In the decades after Vaszy, the ensemble was shaped by chief conductors including Tamás Pál, Géza Oberfrank and Ervin Acél. The new organisational framework established in 1969 allowed the ensemble to develop as an important concert orchestra as well as an opera orchestra. Sándor Gyüdi became director-conductor in 1999 and later served as principal conductor and music director. In 2018 he was elected director of the Szeged Symphony Orchestra by the city assembly, succeeding Győző Lukácsházi.

Since 2012 the orchestra has used the title Hungarian National Symphony Orchestra Szeged.

==Concert and opera activity==

The orchestra performs in Szeged's concert halls and theatres and is closely connected with the operatic life of the city. It has participated in productions at the Szeged National Theatre and in large-scale open-air events, including performances associated with the Szeged Open-Air Festival. The orchestra has also given public and festival concerts in the city's Dóm Square, including the traditional gift concerts organised with the Szeged Open-Air Festival.

The ensemble has taken part in commemorative and civic events in Szeged.
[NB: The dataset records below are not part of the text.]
ZNF562 ZNF563 ZNF564 ZNF566 ZNF572 ZNF576 ZNF579 ZNF581 ZNF582 ZNF585A ZNF587B ZNF589 ZNF593 ZNF596 ZNF598 ZNF608 ZNF609 ZNF611 ZNF616 ZNF621 ZNF623 ZNF627 ZNF628 ZNF629 ZNF638
ZNF639 ZNF641 ZNF646 ZNF652 ZNF653 ZNF655 ZNF668 ZNF670 ZNF670-ZNF695 ZNF672 ZNF674 ZNF688 ZNF692 ZNF7 ZNF704 ZNF705A ZNF707 ZNF709 ZNF710 ZNF746 ZNF75A ZNF764 ZNF768 ZNF77 ZNF770
ZNF771 ZNF775 ZNF780A ZNF783 ZNF785 ZNF786 ZNF790 ZNF813 ZNF821 ZNF830 ZNF837 ZNF839 ZNF865 ZNFX1 ZNHIT6 ZNRF1 ZNRF2 ZNRF3 ZP1 ZPR1 ZRANB3 ZSCAN12 ZSCAN16 ZSCAN25 ZSCAN30
ZSCAN31 ZSCAN5A ZSWIM7 ZSWIM8 ZSWIM9 ZXDC ZYG11B ZYX ZZEF1
Organism: Gallus gallus
Source: Gene Ontology annotations
Aspect: biological process
Evidence codes: IEA electronic annotation

Genes annotated directly (2):
- SLC29A1 (solute carrier family 29 member 1): involved in, IEA
- SLC29A3 (solute carrier family 29 member 3): involved in, IEA

GO term: uracil transmembrane transport
The process in which uracil is transported across a membrane.
Identifier: GO:1903791
Parent terms: is a uracil transport; is a pyrimidine nucleobase transmembrane transport
# CYP1A1

Organism: Homo sapiens
Source: miEAA, miRTarBase mature

microRNAs (25):
hsa-miR-1231 hsa-miR-155-5p hsa-miR-200b-3p hsa-miR-200c-3p hsa-miR-296-3p hsa-miR-3120-5p hsa-miR-3191-5p hsa-miR-3664-5p hsa-miR-374c-5p hsa-miR-4288 hsa-miR-429 hsa-miR-4294 hsa-miR-452-5p hsa-miR-4676-3p hsa-miR-4677-3p hsa-miR-4679 hsa-miR-4680-5p hsa-miR-4768-5p hsa-miR-632 hsa-miR-655-3p hsa-miR-6809-3p hsa-miR-6833-3p hsa-miR-6888-3p hsa-miR-8084 hsa-miR-892c-3p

In 2012 it performed a Szent-Györgyi memorial concert at the Szeged National Theatre, marking the anniversary of Albert Szent-Györgyi's Nobel Prize and recalling a 1937 concert given by the orchestra's predecessor in his honour. It has also appeared at the St. Gellért International Classical Music Festival, an event connected with the cultural and ecclesiastical life of Szeged and the wider region.

==Tours and recordings==

The orchestra has toured in Europe, Taiwan, Singapore, China and Brazil, and has appeared at international venues and festivals. Its touring activity has included concerts in Spain; in 2011–2012 the orchestra gave Strauss gala concerts in Barcelona's L'Auditori under the Austrian conductor Norbert Pfafflmayer, with soprano Cornelia Hübsch.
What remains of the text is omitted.